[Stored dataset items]
Column: 41598_2023_38681_MOESM1_ESM.pdf-373-CD27
Caption: statistically significant increase of Myc in normal compared to tumour tissue (Supplementary file, Fig. **S1**)  Supplementary Information
Genes (21): B4GALT4 CALHM5 CHST1 COXFA4L3 EOMES FAM180A FCRL3 GALNT5 GLE1 HSPB6 LEP LILRA6 MMP28 NAV2 NCF1 PAPPA PCSK5 PLTP RHPN2 S100B SEC22A

Column: 41598_2023_38681_MOESM1_ESM.pdf-373-FOXF2
Caption: statistically significant increase of Myc in normal compared to tumour tissue (Supplementary file, Fig. **S1**)  Supplementary Information
Genes (18): ACTG2 ADAMTS10 ADGRA2 COL1A2 EDIL3 ELAPOR1 HDC LDB3 PITPNC1 PLAA PLEKHG2 PRRT4 RB1CC1 SARM1 SPAG1 TPM2 VCAN ZNF135

Column: 41598_2023_38681_MOESM1_ESM.pdf-374-Unnamed_0
Caption: statistically significant increase of Myc in normal compared to tumour tissue (Supplementary file, Fig. **S1**)  Supplementary Information
Genes (16): C11orf58 C20orf204 CDHR1 CELF1 CFAP54 DPYSL3 DSC2 HCAR3 LIF RBM18 SLAMF7 SPATC1 STK3 USP48 ZNF586 ZNF8

Column: 41598_2023_38681_MOESM1_ESM.pdf-374-PFKFB1
Caption: statistically significant increase of Myc in normal compared to tumour tissue (Supplementary file, Fig. **S1**)  Supplementary Information
Genes (23): CBLB COL5A2 DTX4 EEF1A2 FASLG FBN2 GNB4 GPRC5A ISLR2 KLHL6 KRT17 LGALS7B MAB21L2 METTL27 NPFFR2 NPPA NXF1 PDLIM4 PGBD4 SLC2A3 SSRP1 TVP23A VWA5B2

Column: 41598_2023_38681_MOESM1_ESM.pdf-374-TRMT12
Caption: statistically significant increase of Myc in normal compared to tumour tissue (Supplementary file, Fig. **S1**)  Supplementary Information
Genes (22): AOX1 CEP89 DCAF12 DCLK3 DNAH3 FCGR2C GPR141 HHIPL1 IMPG1 KRT79 LRP5 MTF2 NIBAN2 PATL1 PCDHGA3 PHF8 SAA4 TIGIT TREH ZNF658 ZNF691 ZNF782

Column: 41598_2023_38681_MOESM1_ESM.pdf-374-ADA
Caption: statistically significant increase of Myc in normal compared to tumour tissue (Supplementary file, Fig. **S1**)  Supplementary Information
Genes (25): ACAT2 ACSL5 ADAM19 ADAM7 ADAMTS2 C1QL4 CLDN6 CPN1 CTNND1 ESR2 FCAR GDPD3 GLOD5 HLA-DQB1 KLRK1 LRRC15 MARCKSL1 MEX3B PKIA PLXDC1 PRDM8 RASSF2 TEX10 TKT ZNF80

Column: 41598_2023_38681_MOESM1_ESM.pdf-374-MDK
Caption: statistically significant increase of Myc in normal compared to tumour tissue (Supplementary file, Fig. **S1**)  Supplementary Information
Genes (24): ACKR1 ADAM2 ARF4 ARHGAP31 CFAP96 CYP4A22 CYRIB DLK2 GMEB1 GNB1 GPR183 HAUS2 HPSE MGST1 MMP7 MORC2 PABPC1 PLK3 PROSER3 RCE1 SAA2 SLC25A52 TNFAIP6 UPF3B

Column: 41598_2023_38681_MOESM1_ESM.pdf-374-C11orf88
Caption: statistically significant increase of Myc in normal compared to tumour tissue (Supplementary file, Fig. **S1**)  Supplementary Information
Genes (24): ATM AUH CLCN6 CNGB1 DAPP1 ELF2 FAM76B HNRNPC JMJD7-PLA2G4B LOXL2 MCHR1 MYBPC2 NFKB1 NNAT PRRT2 PUM3 SGPL1 SIK2 SLURP1 SPACA6 TSPAN19 UGCG USP1 ZSCAN10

→ WHAT YOU NEED TO DO: Show every line above in which the word "Column" occurs.

→ WRITTEN ANSWER:
Column: 41598_2023_38681_MOESM1_ESM.pdf-373-CD27
Column: 41598_2023_38681_MOESM1_ESM.pdf-373-FOXF2
Column: 41598_2023_38681_MOESM1_ESM.pdf-374-Unnamed_0
Column: 41598_2023_38681_MOESM1_ESM.pdf-374-PFKFB1
Column: 41598_2023_38681_MOESM1_ESM.pdf-374-TRMT12
Column: 41598_2023_38681_MOESM1_ESM.pdf-374-ADA
Column: 41598_2023_38681_MOESM1_ESM.pdf-374-MDK
Column: 41598_2023_38681_MOESM1_ESM.pdf-374-C11orf88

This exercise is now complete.